I think the number of people willing to accept those conditions are great enough without having to open the gates completely wide open. The job market would absorb what it could and then immigration would fall to ‘natural’ levels. If potential immigrants know the possibility of finding work is slim to none, then the incentive of uprooting oneself and moving here greatly diminishes.
I think there would be an initial increase in inflation caused by wage increases as current illegals could then demand fair wages and working conditions. Business would no longer be able to exploit that labor market.
The welfare burden may increase a bit, but that may be offset by allowing workers to obtain better health care and thus increasing productivity, as well as increased tax collections as less employees would work ‘under the table’.
I think the benefits of a more open immigration policy definitely outweigh the costs involved though.
I will always find it ironic that so many economic conservatives advocate free trade when it comes to products, services and capital, but not labor.
*Singapore’s main program is for skilled labor only, but unskilled workers can be sponsored by employers.
Again? No thanks. Who is the poster that keeps a list of all the Libertarian threads? Maybe we can just reference them. They always end up nothing more that rantings from the anti-libertarians, and a descent into some rat hole about one particular policy-- pollution or police or something like that.

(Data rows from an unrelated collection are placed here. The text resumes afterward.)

441. xylan 1,4-beta-xylosidase, EC 3.2.1.37
   H2O + 1,4-beta-D-Xylan ⇌ Xylose  (cytosol)

442. fatty-acid--CoA ligase (Iso-C16:1), EC 6.2.1.3
   ATP + CoA + Fatty acid (Iso-C16:1) → PPi + AMP + Iso-C16:1 CoA  (cytosol)

443. fatty-acid--CoA ligase (anteiso-C17:1), EC 6.2.1.3
   ATP + CoA + Fatty acid (Anteiso-C17:1) → PPi + AMP + Anteiso-C17:1 CoA  (cytosol)

444. fatty-acid--CoA ligase (Iso-C17:1), EC 6.2.1.3
   ATP + CoA + Fatty acid (Iso-C17:1) → PPi + AMP + Iso-C17:1 CoA  (cytosol)

445. dCMP deaminase (CMP), EC 3.5.4.12
   H2O + CMP + H+ → NH3 + UMP  (cytosol)

446. NAD kinase (GTP), EC 2.7.1.23
   NAD + GTP → NADP + GDP  (cytosol)

447. NAD kinase (dGTP), EC 2.7.1.23
   NAD + dGTP → NADP + dGDP  (cytosol)

448. NAD kinase (dTTP), EC 2.7.1.23
   NAD + TTP → NADP + dTDP  (cytosol)

449. cob(I)alamin adenosyltransferase, EC 2.5.1.17
   H2O + ATP + Cbl ⇌ Phosphate + PPi + Calomide  (cytosol)

450. Phosphatidylglycerol phosphate phosphatase (Ecoli), EC 3.1.3.27
   H2O + Phosphatidylglycerophosphate → Phosphate + H+ + Phospatidylglycerol (Ecoli)  (cytosol)

451. CDP-glycerol:poly(glycerophosphate) glycerophosphotransferase, EC 2.7.8.12
   45 CDPglycerol + N-Acetyl-beta-D-mannosaminyl-1,4-N-acetyl-D- glucosaminyldiphosphoundecaprenol → 45 CMP + Prenol-45n teichoic acid  (cytosol)

452. palmitoyl-lipoteichoic acid synthesis (n=24), linked, unsubstituted, EC 2.7.8.12
   24 CDPglycerol + Diglucosyl-1,2 dipalmitoylglycerol → 24 CMP + Palmitoyllipoteichoic acid (n=24), linked, unsubstituted  (cytosol)

453. myristoyl-lipoteichoic acid synthesis (n=24), linked, unsubstituted, EC 2.7.8.12
   24 CDPglycerol + Diglucosyl-1,2 dimyristoylglycerol → 24 CMP + Myristoyllipoteichoic acid (n=24), linked, unsubstituted  (cytosol)

454. stearoyl-lipoteichoic acid synthesis (n=24), linked, unsubstituted, EC 2.7.8.12
   24 CDPglycerol + Diglucosyl-1,2 distearoylglycerol → 24 CMP + Stearoyllipoteichoic acid (n=24), linked, unsubstituted  (cytosol)

455. isoheptadecanoyl-lipoteichoic acid synthesis (n=24), linked, unsubstituted, EC 2.7.8.12
   24 CDPglycerol + Diglucosyl-1,2 diisoheptadecanoylglycerol → 24 CMP + Isoheptadecanoyllipoteichoic acid (n=24), linked, unsubstituted  (cytosol)

456. anteisoheptadecanoyl-lipoteichoic acid synthesis (n=24), linked, unsubstituted, EC 2.7.8.12
   24 CDPglycerol + Diglucosyl-1,2 dianteisoheptadecanoylglycerol → 24 CMP + Anteisoheptadecanoyllipoteichoic acid (n=24), linked, unsubstituted  (cytosol)

457. isotetradecanoyl-lipoteichoic acid synthesis (n=24), linked, unsubstituted, EC 2.7.8.12
   24 CDPglycerol + Diglucosyl-1,2 diisotetradecanoylglycerol → 24 CMP + Isotetradecanoyllipoteichoic acid (n=24), linked, unsubstituted  (cytosol)

458. isopentadecanoyl-lipoteichoic acid synthesis (n=24), linked, unsubstituted, EC 2.7.8.12
   24 CDPglycerol + Diglucosyl-1,2 diisopentadecanoylglycerol → 24 CMP + Isopentadecanoyllipoteichoic acid (n=24), linked, unsubstituted  (cytosol)

459. anteisopentadecanoyl-lipoteichoic acid synthesis (n=24), linked, unsubstituted, EC 2.7.8.12
   24 CDPglycerol + Diglucosyl-1,2 dianteisopentadecanoylglycerol → 24 CMP + Anteisopentadecanoyllipoteichoic acid (n=24), linked, unsubstituted  (cytosol)

460. isohexadecanoyl-lipoteichoic acid synthesis (n=24), linked, unsubstituted, EC 2.7.8.12
   24 CDPglycerol + Diglucosyl-1,2 diisohexadecanoylglycerol → 24 CMP + Isohexadecanoyllipoteichoic acid (n=24), linked, unsubstituted  (cytosol)

461. fatty-acid--CoA ligase (Iso-C14:0), EC 6.2.1.3
   ATP + CoA + H+ + fa1 → PPi + AMP + Iso-C14:0 CoA  (cytosol)

462. fatty-acid--CoA ligase (anteiso-C15:0), EC 6.2.1.3
   ATP + CoA + H+ + fa4 → PPi + AMP + Anteiso-C15:0 CoA  (cytosol)

463. fatty-acid--CoA ligase (Iso-C15:0), EC 6.2.1.3
   ATP + CoA + H+ + fa3 → PPi + AMP + Iso-C15:0 CoA  (cytosol)

464. fatty-acid--CoA ligase (Iso-C16:0), EC 6.2.1.3
   ATP + CoA + H+ + fa6 → PPi + AMP + Iso-C16:0 CoA  (cytosol)

465. fatty-acid--CoA ligase (anteiso-C17:0), EC 6.2.1.3
   ATP + CoA + H+ + fa12 → PPi + AMP + Anteiso-C17:0 CoA  (cytosol)

466. fatty-acid--CoA ligase (Iso-C17:0), EC 6.2.1.3
   ATP + CoA + H+ + fa11 → PPi + AMP + Iso-C17:0 CoA  (cytosol)

467. Ferrochelatase
   Protoporphyrin + Iron(II) mycobactin T ⇌ Heme + 2 H+ + mycobactin T  (cytosol)

468. ferrochelatase
   Fe2+ + Protoporphyrin ⇌ Heme + 2 H+  (cytosol)

469. Mycobactin Fe transfer
   Iron(II) mycobactin T ⇌ Fe2+ + mycobactin T  (cytosol)

470. S-Adenosyl-L-methionine:tRNA (guanine-N1-)-methyltransferase, EC 2.1.1.31
   S-Adenosyl-L-methionine + tRNA guanine → S-Adenosyl-homocysteine + H+ + tRNA containing N1-methylguanine  (cytosol)

471. S-Adenosyl-L-methionine:tRNA (guanine-N7-)-methyltransferase, EC 2.1.1.33
   S-Adenosyl-L-methionine + tRNA guanine → S-Adenosyl-homocysteine + tRNA containing N7-methylguanine  (cytosol)

472. rxn11599, EC 3.5.2.6
   H2O + Penicillin G → H+ + Benzylpenicilloic acid  (cytosol)

473. (3R)-3-Hydroxyacyl-CoA:NADP+ oxidoreductase, EC 1.1.1.36
   NADPH + H+ + 3-Oxodecanoyl-CoA ⇌ NADP + (R)-Hydroxydecanoyl-CoA  (cytosol)

474. (R)-Hydroxyacyl-CoA:NADP oxidoreductase, EC 1.1.1.36
   NADPH + H+ + 3-Oxododecanoyl-CoA ⇌ NADP + (R)-3-Hydroxydodecanoyl-CoA  (cytosol)

475. (3R)-3-Hydroxyacyl-CoA:NADP+ oxidoreductase, EC 1.1.1.36
   NADPH + H+ + 3-Oxotetradecanoyl-CoA ⇌ NADP + (R)-3-hydroxytetradecanoyl-coa  (cytosol)

476. (3R)-3-Hydroxyacyl-CoA:NADP+ oxidoreductase, EC 1.1.1.36
   NADPH + H+ + 3-Oxohexanoyl-CoA ⇌ NADP + (R)-Hydroxyhexanoyl-CoA  (cytosol)

477. (3R)-3-Hydroxyacyl-CoA:NADP+ oxidoreductase, EC 1.1.1.36
   NADPH + H+ + 3-Oxooctanoyl-CoA ⇌ NADP + (R)-Hydroxyoctanoyl-CoA  (cytosol)

478. adenine phosphoribosyltransferase, EC 2.4.2.7
   PPi + AICAR ⇌ PRPP + C04051  (cytosol)

479. 3-Hydroxybutyryl-CoA-hydratase
   H2O + Crotonyl-CoA ⇌ 3-Hydroxybutyryl-CoA  (cytosol)

480. 3-Hydroxybutyryl-CoA-reductase
   NAD + 3-Hydroxybutyryl-CoA ⇌ NADH + H+ + Acetoacetyl-CoA  (cytosol)

481. ferredoxin-NADP reductase, EC 1.18.1.2
   NADP + H+ + ferrodoxin (reduced form 4:2) ⇌ NADPH + ferrodoxin (oxidized form 4:2)  (cytosol)

482. proline oxidase, EC 1.5.1.2
   L-Proline + Ubiquinone-8 → H+ + 1-Pyrroline-5-carboxylate + Ubiquinol-8  (cytosol)

483. Spermidine dehydrogenase
   4-Aminobutanal + 1,3-Propanediamine + FADH2 → H2O + FAD + Spermidine  (cytosol)

484. Peptidoglycan subunit synthesis
   2 Undecaprenyl-diphospho-N-acetylmuramoyl--N-acetylglucosamine-L-ala-D-glu-meso-2-6-diaminopimeloyl-D-ala-D-ala → 2 H+ + 2 Bactoprenyl diphosphate + two linked disacharide pentapeptide murein units (uncrosslinked, middle of chain)  (cytosol)

485. ATP:N-acetyl-D-hexosamine 1-phosphotransferase, EC 2.7.1.162
   ATP + N-Acetyl-D-hexosamine ⇌ ADP + N-Acetyl-alpha-D-hexosamine 1-phosphate  (cytosol)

Mr. Tancredo is a racist. He is just pissed that he doesn’t know how to order an empanada de carne mechada. Miami works just fine, thank you very much (as much as I disliked it and moved out of it). Look at Alabama, its poverty, its infrastructure, public services, social injustices. That is what makes a world third.
There is a ton and a half of people who would like to be here and have no legal recourse to apply for residency. They understand that, choose not to be here illegaly and stay out with their skills and funds.
OTOH, people with nothing to lose, jump the border day and night and flood the job market and the service infrastructure.
If you open the border, all those people with better skills and attitudes would be able to come in and pressure out the fence-jumpers.